The Stars Align for an Unlikely Pop-Culture Phenomenon
A bomb on paper, Dances with Wolves turned out to be a massive critical and financial success, even beating out the likes of Martin Scorsese’s Goodfellas for Best Picture, Adapted Screenplay, Best Director, and Editing at the Oscars. Though, we would argue, Goodfellas probably deserved some of those awards, especially in regard to the editing category. In any case, it goes to show how outrageously lucrative Costner’s elaborate passion project truly was and how absolutely no one saw it coming.

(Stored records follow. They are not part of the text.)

RNTR3: Ribonucleoside triphosphate reductase  CTP | CTP + Reduced thioredoxin => DCTP + H2O + Oxidized thioredoxin | cytosol | 1.17.4.2 | WP_073369649.1 | -
NDPK7: Nucleoside-diphosphate kinase (ATP:dCDP) | ATP + DCDP <=> ADP + DCTP | cytosol | 2.7.4.6 | WP_073370275.1 | -
NTPP3: Nucleoside triphosphate pyrophosphorylase (dctp) | DCTP + H2O => DCMP + H+ + Diphosphate | cytosol | 3.6.1.65 | WP_073371059.1 | -
CYTK2: Cytidylate kinase (dCMP) | ATP + DCMP <=> ADP + DCDP | cytosol | 2.7.4.25 | WP_073368126.1 or WP_073372044.1 | -
NTD3: 5'-nucleotidase (dCMP) | DCMP + H2O => Deoxycytidine + Phosphate | cytosol | 3.1.3.89 | WP_073368325.1 or WP_073369360.1 | -
DCYTD: Deoxycytidine deaminase | Deoxycytidine + H+ + H2O => Deoxyuridine + Ammonium | cytosol | 3.5.4.5 | WP_073370206.1 | -
DURIK1: Deoxyuridine kinase (ATP:Deoxyuridine) | ATP + Deoxyuridine => ADP + DUMP + H+ | cytosol | 2.7.1.21 | WP_073367387.1 | -
NTD1: 5'-nucleotidase (dUMP) | DUMP + H2O => Deoxyuridine + Phosphate | cytosol | 3.1.3.89 | WP_073368325.1 or WP_073369360.1 or WP_073370587.1 | -
TMDS: Thymidylate synthase | DUMP + 5,10-Methylenetetrahydrofolate => 7,8-Dihydrofolate + DTMP | cytosol | 2.1.1.45 | WP_073367590.1 or WP_073368351.1 or WP_073371877.1 | -
DTMPK: DTMP kinase | ATP + DTMP <=> ADP + DTDP | cytosol | 2.7.4.9 | - | -
NDPK4: Nucleoside-diphosphate kinase (ATP:dTDP) | ATP + DTDP <=> ADP + DTTP | cytosol | 2.7.4.6 | WP_073370275.1 | -
NTPP7: Nucleoside triphosphate pyrophosphorylase (dttp) | DTTP + H2O => DTMP + H+ + Diphosphate | cytosol | 3.6.1.19 | WP_073371059.1 | -
NTD5: 5'-nucleotidase (dTMP) | DTMP + H2O => Phosphate + Thymidine | cytosol | 3.1.3.89 | WP_073368325.1 or WP_073369360.1 or WP_073370587.1 | -
TMDK1: Thymidine kinase (ATP:thymidine) | ATP + Thymidine => ADP + DTMP + H+ | cytosol | 2.7.1.21 | WP_073367387.1 | -
URIDK2r: Uridylate kinase (dUMP) | ATP + DUMP <=> ADP + DUDP | cytosol | 2.7.4.9 | WP_073372044.1 | -
NDPK6: Nucleoside-diphosphate kinase (ATP:dUDP) | ATP + DUDP <=> ADP + DUTP | cytosol | 2.7.4.6 | WP_073370275.1 | -
DUTPDP: DUTP diphosphatase | DUTP + H2O => DUMP + H+ + Diphosphate | cytosol | 3.6.1.23 | WP_073367808.1 | -
RNDR3: Ribonucleoside-diphosphate reductase (CDP) | CDP + Reduced thioredoxin => DCDP + H2O + Oxidized thioredoxin | cytosol | 1.17.4.1 | WP_042563349.1 or (WP_073368183.1 and WP_073368184.1) | -
DGUNC: Diguanylate cyclase | 2 GTP => 2 Diphosphate + Cyclic diguanosine monophosphate | cytosol | - | WP_073369966.1 or WP_073370409.1 or WP_073371005.1 or WP_073371015.1 or WP_073371195.1 or WP_073371794.1 | -
GTPHs: GTP amine hydrolysis (spontaneous) | GTP + H+ + H2O => Ammonium + XTP | cytosol | - | spontaneous | -
NTPP11: Nucleoside triphosphate pyrophosphorylase (xtp) | H2O + XTP => H+ + Diphosphate + Xanthosine 5'-phosphate | cytosol | 3.6.1.66 | WP_073371240.1 | -
NTD10: 5'-nucleotidase (XMP) | H2O + Xanthosine 5'-phosphate => Phosphate + Xanthosine | cytosol | 3.1.3.5 | WP_073368325.1 or WP_073369360.1 | -
LDGUNPD: Linear diguanylate phosphodiesterase | H2O + 5-Phosphoguanylyl(3->5)guanosine => 2 GMP + H+ | cytosol | - | - | -
NDPK1: Nucleoside-diphosphate kinase (ATP:GDP) | ATP + GDP <=> ADP + GTP | cytosol | 2.7.4.6 | WP_073370275.1 | -
NDPK2: Nucleoside-diphosphate kinase (ATP:UDP) | ATP + UDP <=> ADP + UTP | cytosol | 2.7.4.6 | WP_073370275.1 | -
NTPP8: Nucleoside triphosphate pyrophosphorylase (utp) | H2O + UTP => H+ + Diphosphate + UMP | cytosol | 3.6.1.8 | WP_073371059.1 | -
RNTR4: Ribonucleoside triphosphate reductase  UTP | Reduced thioredoxin + UTP => DUTP + H2O + Oxidized thioredoxin | cytosol | 1.17.4.2 | WP_073369649.1 | -
NNATr: Nicotinate-nucleotide adenylyltransferase | ATP + H+ + Nicotinate D-ribonucleotide <=> Deamino-NAD+ + Diphosphate | cytosol | 2.7.7.18 | WP_073367504.1 | -
NTD4: 5'-nucleotidase (CMP) | CMP + H2O => Cytidine + Phosphate | cytosol | 3.1.3.91 | WP_073368325.1 or WP_073369360.1 | -
CYTD: Cytidine deaminase | Cytidine + H+ + H2O => Ammonium + Uridine | cytosol | 3.5.4.5 | WP_073370206.1 | -
CYTDK1: ATP:cytidine 5'-phosphotransferase | ATP + Cytidine => ADP + CMP + H+ | cytosol | 2.7.1.48 | WP_073369910.1 | -
Organism: Prunus avium
Source: SweetcherryCyc enzyme list, placed on PMN pathways by enzyme name (computationally predicted pathway/genome database)

Steps:
1. glycerone phosphate + NAD(P)H + H+ => sn-glycerol 3-phosphate + NAD(P)+ (EC 1.1.1.94)
   no enzyme is linked to this step in the database
2. an acyl-[acyl-carrier protein] + sn-glycerol 3-phosphate => a 2-lysophosphatidate + a soluble [acyl-carrier protein] (EC 2.3.1.15)
   enzyme: acyl-acp:sn-glycerol-3-phosphate 1-O-acyltransferase, encoded by PAV_SC0001687.1_G190.1.MK, PAV_SC0000299.1_G420.1.MK, PAV_SC0000377.1_G330.1.MK, PAV_SC0000428.1_G420.1.MK, PAV_SC0000491.1_G410.1.MK, PAV_SC0000496.1_G290.1.BR, PAV_SC0002584.1_G330.1.MK, PAV_SC0000554.1_G520.1.MK, PAV_SC0000600.1_G300.1.MK, PAV_SC0000030.1_G720.1.MK
3. a 2-lysophosphatidate + an acyl-[acyl-carrier protein] => a phosphatidate + a soluble [acyl-carrier protein] (EC 2.3.1.51)
   no enzyme is linked to this step in the database
4. CTP + a phosphatidate + H+ => a CDP-diacylglycerol + diphosphate (EC 2.7.7.41)
   enzyme: CTP:phosphatidate cytidyltransferase, encoded by PAV_SC0001084.1_G310.1.MK, PAV_SC0001465.1_G080.1.MK, PAV_SC0002648.1_G030.1.MK, PAV_SC0000026.1_G460.1.MK
5. a CDP-diacylglycerol + sn-glycerol 3-phosphate => CMP + a phosphatidylglycerophosphate + H+ (EC 2.7.8.5)
   enzyme: phosphatidylglycerophosphate synthase, encoded by PAV_SC0000789.1_G330.1.MK
6. a phosphatidylglycerophosphate + H2O => a phosphatidylglycerol + phosphate (EC 3.1.3.27)
   enzyme: phosphatidylglycerophosphatase, encoded by PAV_SC0000428.1_G570.1.MK

Genes (16): GPAT6, PAV_SC0000299.1_G420.1.MK, GPAT9, GPAT1, GPAT3, PAV_SC0000496.1_G290.1.BR, PAV_SC0002584.1_G330.1.MK, PAV_SC0000554.1_G520.1.MK, PAV_SC0000600.1_G300.1.MK, PAV_SC0000030.1_G720.1.MK, PAV_SC0001084.1_G310.1.MK, PAV_SC0001465.1_G080.1.MK, PAV_SC0002648.1_G030.1.MK, PAV_SC0000026.1_G460.1.MK, PAV_SC0000789.1_G330.1.MK, PAV_SC0000428.1_G570.1.MK

The pathway described above is: phosphatidylglycerol biosynthesis I (plastidic)

Identifier: PWY4FS-7
Pathway class: Phosphatidylglycerol Biosynthesis
Sub-pathways: CDP-diacylglycerol biosynthesis II
Evidence in the reference record: computational

Summary (from the reference record of this pathway):
This pathway occurs in the plastid. Plastid envelop and thylakoid membranes are predominated by glycolipids. Phosphatidylglycerol is the the only phospholipid found in chloroplast thylakoids, and is critical for the structural and functional integrity of the thylakoid membranes. In this pathway, phosphatidylglycerol is assembled de novo from the newly synthesized fatty acids (acyl-ACPs) within the plastid. It is also referred as the prokaryotic pathway. In Arabidopsis, this pathway accounts for about 85% of phosphatidylglycerol in the plastid.
## Reaction sequence 2
1. Uroporphyrinogen III => Precorrin 2. 2 S-Adenosyl-L-methionine + Uroporphyrinogen III <=> 2 S-Adenosyl-L-homocysteine + Precorrin 2 (R03194, EC 2.1.1.107). Catalysed by uroporphyrin-III C-methyltransferase: cobA1 (RCAP_rcc01596), cobA2 (RCAP_rcc02039).
2. Precorrin 2 => Precorrin 3A. S-Adenosyl-L-methionine + Precorrin 2 <=> S-Adenosyl-L-homocysteine + Precorrin 3A + H+ (R03948, EC 2.1.1.130). Catalysed by precorrin-2/cobalt-factor-2 C20-methyltransferase: cobI (RCAP_rcc02045).
3. Precorrin 3A => Precorrin 3B. Reaction R05217. No gene of this genome is placed on this step.
4. Precorrin 3B => Precorrin 4. S-Adenosyl-L-methionine + Precorrin 3B <=> S-Adenosyl-L-homocysteine + Precorrin 4 (R05180, EC 2.1.1.131). Catalysed by precorrin-3B C17-methyltransferase / cobalt-factor III methyltransferase: cobJ (RCAP_rcc02044).
5. Precorrin 4 => Precorrin 5. S-Adenosyl-L-methionine + Precorrin 4 <=> S-Adenosyl-L-homocysteine + Precorrin 5 (R05181, EC 2.1.1.133). Catalysed by precorrin-4/cobalt-precorrin-4 C11-methyltransferase: cobM (RCAP_rcc02040).
6. Precorrin 5 => Precorrin 6X. Precorrin 6X + Acetate + S-Adenosyl-L-homocysteine <=> Precorrin 5 + S-Adenosyl-L-methionine + H2O (R05219, EC 2.1.1.152). Catalysed by precorrin-6A synthase: cobF (RCAP_rcc02038).
7. Precorrin 6X => Precorrin 6Y. Precorrin 6Y + NADP+ <=> Precorrin 6X + NADPH + H+ (R05150, EC 1.3.1.54). Catalysed by precorrin-6A/cobalt-precorrin-6A reductase: cobK (RCAP_rcc02043).
8. Precorrin 6Y => Precorrin 8X. 2 S-Adenosyl-L-methionine + Precorrin 6Y <=> 2 S-Adenosyl-L-homocysteine + Precorrin 8X + CO2 (R05149, EC 2.1.1.132). Catalysed by precorrin-6B C5,15-methyltransferase / cobalt-precorrin-6B C5,C15-methyltransferase: cobL (RCAP_rcc02042).
9. Precorrin 8X <=> Hydrogenobyrinate (R05177, EC 5.4.99.61). Catalysed by precorrin-8X/cobalt-precorrin-8 methylmutase: cobH (RCAP_rcc02046).
10. Hydrogenobyrinate => Hydrogenobyrinate a,c diamide. Hydrogenobyrinate + 2 L-Glutamine + 2 ATP + 2 H2O <=> Hydrogenobyrinate a,c diamide + 2 Orthophosphate + 2 L-Glutamate + 2 ADP (R05224, EC 6.3.5.9). Catalysed by cobyrinic acid a,c-diamide synthase: cobB (RCAP_rcc02032).
11. Hydrogenobyrinate a,c diamide => Cob(II)yrinate a,c diamide. Hydrogenobyrinate a,c diamide + Cobalt ion + ATP + H2O <=> Cob(II)yrinate a,c diamide + Orthophosphate + ADP + H+ (R05227, EC 6.6.1.2). Catalysed by cobaltochelatase CobN: cobN (RCAP_rcc02047); cobaltochelatase CobS: cobS (RCAP_rcc00836); cobaltochelatase CobT: cobT (RCAP_rcc00835).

Costner’s good luck continued for a few more years, making JFK, The Bodyguard, and Robin Hood: Prince of Thieves, but even he couldn’t hit home runs at every bat, damaging his superstar persona with critical flops Waterworld and The Postman. Orion didn’t survive, and could only temporarily coast on the accolades of Dances with Wolves for so long. Ovitz, too, would succumb to fate, taking over the Disney presidency briefly before being fired in a humiliating legal nightmare. Maybe it was karma catching up to him.